TASK PROMPT
Reproduce, from the lines below, exactly the stretch that begins at the line containing "proton + Nicotinamide adenine dinucleotide phosphate - reduced +" and ends at the line containing "EC 6.3.5.9, 6.3.5.11", both included.

---------- DATA TO USE ----------

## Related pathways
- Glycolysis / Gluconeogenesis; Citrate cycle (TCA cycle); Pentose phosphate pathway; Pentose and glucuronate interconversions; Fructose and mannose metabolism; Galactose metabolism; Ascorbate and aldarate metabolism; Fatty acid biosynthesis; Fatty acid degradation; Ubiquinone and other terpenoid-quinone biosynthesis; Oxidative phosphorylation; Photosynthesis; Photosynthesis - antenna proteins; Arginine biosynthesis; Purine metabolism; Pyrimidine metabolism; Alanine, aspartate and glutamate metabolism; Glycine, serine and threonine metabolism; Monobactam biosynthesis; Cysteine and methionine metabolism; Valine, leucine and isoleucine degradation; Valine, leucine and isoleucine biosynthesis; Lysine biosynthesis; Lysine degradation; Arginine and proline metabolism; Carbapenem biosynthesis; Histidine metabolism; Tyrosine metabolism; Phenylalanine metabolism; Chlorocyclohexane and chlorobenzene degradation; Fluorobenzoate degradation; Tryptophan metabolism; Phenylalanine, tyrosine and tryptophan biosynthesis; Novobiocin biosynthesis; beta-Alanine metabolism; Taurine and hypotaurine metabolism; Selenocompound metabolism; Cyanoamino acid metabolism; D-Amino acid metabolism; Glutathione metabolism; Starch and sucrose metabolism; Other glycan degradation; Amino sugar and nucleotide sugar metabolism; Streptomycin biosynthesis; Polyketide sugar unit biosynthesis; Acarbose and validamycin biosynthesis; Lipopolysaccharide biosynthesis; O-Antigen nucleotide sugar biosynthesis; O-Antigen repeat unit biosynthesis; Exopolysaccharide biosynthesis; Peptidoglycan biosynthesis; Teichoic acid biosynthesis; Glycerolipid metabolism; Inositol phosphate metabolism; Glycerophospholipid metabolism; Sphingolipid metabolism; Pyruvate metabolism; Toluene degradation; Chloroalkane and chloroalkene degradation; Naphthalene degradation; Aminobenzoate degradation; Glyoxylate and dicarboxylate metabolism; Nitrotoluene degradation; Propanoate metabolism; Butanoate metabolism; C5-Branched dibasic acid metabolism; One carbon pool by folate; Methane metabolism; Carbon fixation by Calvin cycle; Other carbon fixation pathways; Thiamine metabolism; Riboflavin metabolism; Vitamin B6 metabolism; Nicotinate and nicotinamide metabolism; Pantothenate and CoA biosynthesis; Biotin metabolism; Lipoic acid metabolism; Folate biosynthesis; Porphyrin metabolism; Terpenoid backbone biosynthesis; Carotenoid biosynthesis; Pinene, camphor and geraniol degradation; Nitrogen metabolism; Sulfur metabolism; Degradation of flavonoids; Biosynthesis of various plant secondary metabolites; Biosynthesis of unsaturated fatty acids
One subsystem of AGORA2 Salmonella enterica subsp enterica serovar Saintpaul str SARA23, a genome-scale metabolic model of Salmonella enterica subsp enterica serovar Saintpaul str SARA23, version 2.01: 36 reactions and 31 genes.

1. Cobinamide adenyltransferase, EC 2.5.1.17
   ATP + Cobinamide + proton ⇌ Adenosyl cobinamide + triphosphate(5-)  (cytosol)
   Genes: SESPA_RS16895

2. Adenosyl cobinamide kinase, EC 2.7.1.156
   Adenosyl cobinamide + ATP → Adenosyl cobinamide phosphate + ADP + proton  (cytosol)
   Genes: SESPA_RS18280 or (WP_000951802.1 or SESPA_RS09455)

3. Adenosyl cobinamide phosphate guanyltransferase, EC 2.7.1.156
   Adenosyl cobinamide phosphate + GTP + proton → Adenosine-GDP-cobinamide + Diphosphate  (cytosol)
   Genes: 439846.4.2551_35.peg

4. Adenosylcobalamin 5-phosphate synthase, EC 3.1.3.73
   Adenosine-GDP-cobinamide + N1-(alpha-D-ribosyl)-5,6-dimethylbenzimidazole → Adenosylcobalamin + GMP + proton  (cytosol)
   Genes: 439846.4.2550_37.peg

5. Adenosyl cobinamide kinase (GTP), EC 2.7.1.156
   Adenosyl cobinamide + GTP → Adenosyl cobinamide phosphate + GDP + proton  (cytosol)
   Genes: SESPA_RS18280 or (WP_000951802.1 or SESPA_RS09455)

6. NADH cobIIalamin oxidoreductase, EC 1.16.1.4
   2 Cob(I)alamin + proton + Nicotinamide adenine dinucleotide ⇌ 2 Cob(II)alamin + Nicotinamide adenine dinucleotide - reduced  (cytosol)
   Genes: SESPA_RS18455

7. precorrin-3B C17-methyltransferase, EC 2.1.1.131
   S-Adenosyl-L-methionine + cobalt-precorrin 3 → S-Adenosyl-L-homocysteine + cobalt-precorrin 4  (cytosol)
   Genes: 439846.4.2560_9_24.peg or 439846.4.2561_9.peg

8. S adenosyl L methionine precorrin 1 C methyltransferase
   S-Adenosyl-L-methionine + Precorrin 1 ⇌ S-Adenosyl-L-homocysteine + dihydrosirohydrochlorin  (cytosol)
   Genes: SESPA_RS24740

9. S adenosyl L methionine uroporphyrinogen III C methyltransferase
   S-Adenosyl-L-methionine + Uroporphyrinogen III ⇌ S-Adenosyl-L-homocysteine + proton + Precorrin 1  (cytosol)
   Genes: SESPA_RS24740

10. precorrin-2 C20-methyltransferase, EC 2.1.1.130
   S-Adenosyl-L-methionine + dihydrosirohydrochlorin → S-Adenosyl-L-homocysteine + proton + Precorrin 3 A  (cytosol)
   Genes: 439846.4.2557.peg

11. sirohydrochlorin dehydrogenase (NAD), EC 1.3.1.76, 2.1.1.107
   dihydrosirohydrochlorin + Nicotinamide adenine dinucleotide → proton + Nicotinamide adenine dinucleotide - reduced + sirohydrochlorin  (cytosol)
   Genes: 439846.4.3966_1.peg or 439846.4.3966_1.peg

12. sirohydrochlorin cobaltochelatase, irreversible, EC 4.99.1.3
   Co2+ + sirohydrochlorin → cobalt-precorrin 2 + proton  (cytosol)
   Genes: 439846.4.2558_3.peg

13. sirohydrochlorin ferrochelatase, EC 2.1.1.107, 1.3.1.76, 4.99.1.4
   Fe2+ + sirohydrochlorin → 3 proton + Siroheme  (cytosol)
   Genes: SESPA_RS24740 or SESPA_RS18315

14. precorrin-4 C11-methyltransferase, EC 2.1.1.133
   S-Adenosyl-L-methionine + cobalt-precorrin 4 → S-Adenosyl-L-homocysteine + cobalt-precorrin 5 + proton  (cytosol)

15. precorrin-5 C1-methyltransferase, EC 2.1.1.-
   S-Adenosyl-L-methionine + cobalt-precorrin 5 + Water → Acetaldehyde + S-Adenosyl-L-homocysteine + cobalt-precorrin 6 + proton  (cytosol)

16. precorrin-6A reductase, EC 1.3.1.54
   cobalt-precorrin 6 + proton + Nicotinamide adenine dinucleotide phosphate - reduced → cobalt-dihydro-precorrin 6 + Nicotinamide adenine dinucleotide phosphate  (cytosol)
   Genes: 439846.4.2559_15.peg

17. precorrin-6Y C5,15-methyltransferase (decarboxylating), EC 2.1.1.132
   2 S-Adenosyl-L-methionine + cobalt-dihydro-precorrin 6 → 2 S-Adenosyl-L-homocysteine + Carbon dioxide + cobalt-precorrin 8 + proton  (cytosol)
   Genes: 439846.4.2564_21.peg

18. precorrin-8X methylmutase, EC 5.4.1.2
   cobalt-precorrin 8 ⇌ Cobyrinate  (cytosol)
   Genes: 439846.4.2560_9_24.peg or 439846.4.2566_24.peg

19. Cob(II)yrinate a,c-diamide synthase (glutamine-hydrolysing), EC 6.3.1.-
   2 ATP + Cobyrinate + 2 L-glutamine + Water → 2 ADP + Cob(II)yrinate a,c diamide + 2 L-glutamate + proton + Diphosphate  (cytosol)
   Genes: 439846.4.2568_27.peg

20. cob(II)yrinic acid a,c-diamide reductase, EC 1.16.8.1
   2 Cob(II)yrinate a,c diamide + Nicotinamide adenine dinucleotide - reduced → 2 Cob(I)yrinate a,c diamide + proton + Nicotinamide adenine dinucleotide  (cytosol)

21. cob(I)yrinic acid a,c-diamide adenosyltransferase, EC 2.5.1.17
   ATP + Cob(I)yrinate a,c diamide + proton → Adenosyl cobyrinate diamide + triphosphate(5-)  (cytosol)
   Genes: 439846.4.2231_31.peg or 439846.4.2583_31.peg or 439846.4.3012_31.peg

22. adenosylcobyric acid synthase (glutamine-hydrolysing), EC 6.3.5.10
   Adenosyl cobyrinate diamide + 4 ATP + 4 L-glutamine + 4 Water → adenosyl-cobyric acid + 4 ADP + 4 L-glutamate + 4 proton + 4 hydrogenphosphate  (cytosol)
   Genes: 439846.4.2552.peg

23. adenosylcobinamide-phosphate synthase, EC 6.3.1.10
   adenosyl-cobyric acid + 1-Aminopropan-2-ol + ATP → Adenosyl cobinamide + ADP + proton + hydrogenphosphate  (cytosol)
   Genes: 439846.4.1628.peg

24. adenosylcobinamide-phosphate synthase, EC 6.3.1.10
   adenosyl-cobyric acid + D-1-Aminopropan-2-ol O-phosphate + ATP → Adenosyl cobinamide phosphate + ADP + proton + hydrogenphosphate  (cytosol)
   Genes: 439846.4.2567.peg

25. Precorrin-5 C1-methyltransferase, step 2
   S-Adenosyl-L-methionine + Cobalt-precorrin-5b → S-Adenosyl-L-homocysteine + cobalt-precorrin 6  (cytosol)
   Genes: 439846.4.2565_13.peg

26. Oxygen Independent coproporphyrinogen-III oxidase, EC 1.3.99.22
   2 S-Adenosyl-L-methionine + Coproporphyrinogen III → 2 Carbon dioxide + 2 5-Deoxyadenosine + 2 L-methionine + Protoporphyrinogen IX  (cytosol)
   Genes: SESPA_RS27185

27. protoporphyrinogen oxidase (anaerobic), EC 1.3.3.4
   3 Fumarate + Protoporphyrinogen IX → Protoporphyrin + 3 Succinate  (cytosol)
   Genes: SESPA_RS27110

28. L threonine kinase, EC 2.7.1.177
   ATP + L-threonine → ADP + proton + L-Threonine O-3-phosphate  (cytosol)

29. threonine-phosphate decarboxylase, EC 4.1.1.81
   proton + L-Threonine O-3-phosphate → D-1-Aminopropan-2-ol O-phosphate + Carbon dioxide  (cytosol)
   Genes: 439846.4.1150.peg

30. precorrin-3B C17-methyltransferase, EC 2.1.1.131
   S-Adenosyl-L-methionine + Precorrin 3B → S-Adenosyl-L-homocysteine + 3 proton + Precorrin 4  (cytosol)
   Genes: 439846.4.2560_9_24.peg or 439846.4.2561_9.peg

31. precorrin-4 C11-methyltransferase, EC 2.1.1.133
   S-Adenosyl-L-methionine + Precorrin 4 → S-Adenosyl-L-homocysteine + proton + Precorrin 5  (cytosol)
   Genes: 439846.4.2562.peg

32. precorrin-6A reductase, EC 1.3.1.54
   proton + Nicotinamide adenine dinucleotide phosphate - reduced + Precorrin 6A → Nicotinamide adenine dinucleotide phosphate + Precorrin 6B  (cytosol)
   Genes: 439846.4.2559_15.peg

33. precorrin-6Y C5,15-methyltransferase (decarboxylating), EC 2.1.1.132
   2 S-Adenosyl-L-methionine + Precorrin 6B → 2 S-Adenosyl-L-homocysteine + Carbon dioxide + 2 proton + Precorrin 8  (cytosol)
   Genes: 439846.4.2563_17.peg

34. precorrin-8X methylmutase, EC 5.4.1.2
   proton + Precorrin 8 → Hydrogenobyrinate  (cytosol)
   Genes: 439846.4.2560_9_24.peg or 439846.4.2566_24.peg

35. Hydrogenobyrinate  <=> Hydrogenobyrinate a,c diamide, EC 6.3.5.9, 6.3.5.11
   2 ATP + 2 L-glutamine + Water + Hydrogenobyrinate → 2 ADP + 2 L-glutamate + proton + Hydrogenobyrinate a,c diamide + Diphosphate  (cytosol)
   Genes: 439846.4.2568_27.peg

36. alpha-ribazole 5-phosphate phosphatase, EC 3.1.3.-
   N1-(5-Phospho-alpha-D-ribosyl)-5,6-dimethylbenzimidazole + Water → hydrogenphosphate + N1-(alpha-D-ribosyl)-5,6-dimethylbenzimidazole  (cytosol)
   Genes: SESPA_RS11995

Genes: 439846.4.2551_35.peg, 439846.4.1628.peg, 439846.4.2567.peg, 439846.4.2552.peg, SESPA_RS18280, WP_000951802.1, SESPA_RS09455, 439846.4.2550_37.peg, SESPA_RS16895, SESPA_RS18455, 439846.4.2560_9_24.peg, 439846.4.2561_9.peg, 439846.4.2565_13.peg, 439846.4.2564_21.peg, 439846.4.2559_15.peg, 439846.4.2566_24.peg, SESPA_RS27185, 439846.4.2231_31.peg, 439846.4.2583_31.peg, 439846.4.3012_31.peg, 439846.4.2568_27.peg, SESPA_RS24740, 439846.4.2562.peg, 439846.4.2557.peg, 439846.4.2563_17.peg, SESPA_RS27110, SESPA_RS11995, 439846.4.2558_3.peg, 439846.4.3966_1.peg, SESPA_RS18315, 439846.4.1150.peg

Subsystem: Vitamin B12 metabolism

----------

RESPONSE
   proton + Nicotinamide adenine dinucleotide phosphate - reduced + Precorrin 6A → Nicotinamide adenine dinucleotide phosphate + Precorrin 6B  (cytosol)
   Genes: 439846.4.2559_15.peg

33. precorrin-6Y C5,15-methyltransferase (decarboxylating), EC 2.1.1.132
   2 S-Adenosyl-L-methionine + Precorrin 6B → 2 S-Adenosyl-L-homocysteine + Carbon dioxide + 2 proton + Precorrin 8  (cytosol)
   Genes: 439846.4.2563_17.peg

34. precorrin-8X methylmutase, EC 5.4.1.2
   proton + Precorrin 8 → Hydrogenobyrinate  (cytosol)
   Genes: 439846.4.2560_9_24.peg or 439846.4.2566_24.peg

35. Hydrogenobyrinate  <=> Hydrogenobyrinate a,c diamide, EC 6.3.5.9, 6.3.5.11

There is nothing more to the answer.